Après le 11 septembre 2001, le mensuel Vanity fair, a opéré une révolution similaire : il compte désormais plus de correspondants de guerre que de chroniqueurs de mode. Les exemples étrangers de « narrative writing » sont nombreux, depuis The New Yorker jusqu’aux quotidiens espagnols El Païs et El Mundo.

Rassembler les genres.
XXI rassemble des auteurs qui veulent se confronter au réel, quel que soit leur mode d’expression. Le talent n’a pas de passeport. Les lignes de frontière ont explosé entre le roman, la bande dessinée, le polar, la photographie, le documentaire et le journalisme.
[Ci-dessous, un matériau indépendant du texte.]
One subsystem of Gut microbiome atlas model msp_1332, a genome-scale metabolic model of unclassified Christensenellaceae-Catabacteriaceae (metagenomic species pangenome msp_1332): 17 reactions.
The model file names no subsystems; reactions are grouped by the subsystem or pathway that their identifiers have in BiGG, VMH, KEGG or MetaCyc.

- ATP + H+ + L-Tyrosine + tRNA(Tyr) -> PPi + AMP + L-Tyrosyl-tRNA(Tyr) in the cytosol. L-Tyrosine:tRNA(Tyr) ligase (AMP-forming) (EC 6.1.1.1), no gene assigned.
- ATP + L-Alanine + H+ + tRNA(Ala) -> PPi + AMP + L-Alanyl-tRNA in the cytosol. L-Alanine:tRNA(Ala) ligase (AMP-forming) (EC 6.1.1.7), no gene assigned.
- ATP + L-Arginine + H+ + tRNA(Arg) -> PPi + AMP + L-Arginyl-tRNA in the cytosol. L-Arginine:tRNA(Arg) ligase (AMP-forming) (EC 6.1.1.19), no gene assigned.
- ATP + H+ + L-Asparagine + tRNA(Asn) -> PPi + AMP + Asn-tRNA(Asn) in the cytosol. L-Asparagine:tRNA(Asn) ligase (AMP-forming) (EC 6.1.1.22), no gene assigned.
- ATP + L-Glutamine + H+ + tRNA(Gln) -> PPi + AMP + Gln-tRNA(Gln) in the cytosol. L-Glutamine:tRNA(Gln) ligase (AMP-forming) (EC 6.1.1.18), no gene assigned.
- ATP + Glycine + H+ + tRNA(Gly) -> PPi + AMP + Glycyl-tRNA(Gly) in the cytosol. Glycine:tRNA(Gly) ligase (AMP-forming) (EC 6.1.1.14), no gene assigned.
- ATP + H+ + L-Histidine + tRNA(His) -> PPi + AMP + L-Histidyl-tRNA(His) in the cytosol. L-Histidine:tRNA(His) ligase (AMP-forming) (EC 6.1.1.21), no gene assigned.
- ATP + H+ + L-Isoleucine + tRNA(Ile) -> PPi + AMP + L-Isoleucyl-tRNA(Ile) in the cytosol. L-Isoleucine:tRNA(Ile) ligase (AMP-forming) (EC 6.1.1.5), no gene assigned.
- ATP + H+ + L-Leucine + tRNA(Leu) -> PPi + AMP + L-Leucyl-tRNA in the cytosol. L-Leucine:tRNA(Leu) ligase (AMP-forming) (EC 6.1.1.4), no gene assigned.
- ATP + L-Methionine + H+ + tRNA(Met) -> PPi + AMP + L-Methionyl-tRNA in the cytosol. L-Methionine:tRNAMet ligase (AMP-forming) (EC 6.1.1.10), no gene assigned.
- ATP + L-Phenylalanine + H+ + tRNA(Phe) -> PPi + AMP + L-Phenylalanyl-tRNA(Phe) in the cytosol. L-Phenylalanine:tRNA(Ala) ligase (AMP-forming) (EC 6.1.1.20), no gene assigned.
- ATP + H+ + L-Proline + tRNA(Pro) -> PPi + AMP + L-Prolyl-tRNA(Pro) in the cytosol. L-Proline:tRNA(Pro) ligase (AMP-forming) (EC 6.1.1.15), no gene assigned.
- ATP + L-Serine + tRNA(Ser) -> PPi + AMP + L-Seryl-tRNA(Ser) in the cytosol. L-Serine:tRNA(Ser) ligase (AMP-forming) (EC 6.1.1.11), no gene assigned.
- ATP + L-Threonine + tRNA(Thr) -> PPi + AMP + L-Threonyl-tRNA(Thr) in the cytosol. L-Threonine:tRNA(Thr) ligase (AMP-forming) (EC 6.1.1.3), no gene assigned.
- ATP + L-Tryptophan + H+ + tRNA(Trp) -> PPi + AMP + L-Tryptophanyl-tRNA(Trp) in the cytosol. L-Tryptophan -tRNA(Trp) ligase (AMP-forming) (EC 6.1.1.2), no gene assigned.
- ATP + H+ + L-Valine + tRNA(Val) -> PPi + AMP + L-Valyl-tRNA(Val) in the cytosol. L-Valine:tRNAVal ligase (AMP-forming) (EC 6.1.1.9), no gene assigned.
- ATP + L-Aspartate + H+ + tRNA(Asp) -> PPi + AMP + L-Aspartyl-tRNA(Asp) in the cytosol. L-Aspartate:tRNA(Asp) ligase (AMP-forming) (EC 6.1.1.12, 6.1.1.23), no gene assigned.

Subsystem: Aminoacyl-tRNA biosynthesis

Persépolis est une BD autobiographique, devenue un film d’animation qui a permis à des millions de gens de comprendre la révolution iranienne. Michaël Moore a obtenu la Palme d’or à Cannes pour son documentaire sur Georges W. Bush. La trilogie policière Millénium dont le succès submerge l’Europe raconte l’aventure d’un mensuel indépendant en Suède qui lutte contre la délinquance financière et de l’extrême droite.
De grands dessinateurs de BD comme Jean-Philippe Stassen, Jacques Ferrandez, Joe Sacco sont de l’aventure de XXI, tout comme des romanciers à l’image d’Emmanuel Carrère, d’anciens journalistes devenus écrivains comme Sorj Chalandon, Denis Robert ou Jean Rolin, des freelances comme Judith Perrignon, Armelle Vincent ou Maria Malagardis des signatures de quotidiens comme Jean-Pierre Perrin, Laure Mandeville, Philippe Lançon ou Colette Braeckman, des photo reporters comme Carl de Keyzer de Magnum.
Le seul impératif est d’aller sur place, prendre le temps, rendre compte, en captivant le lecteur.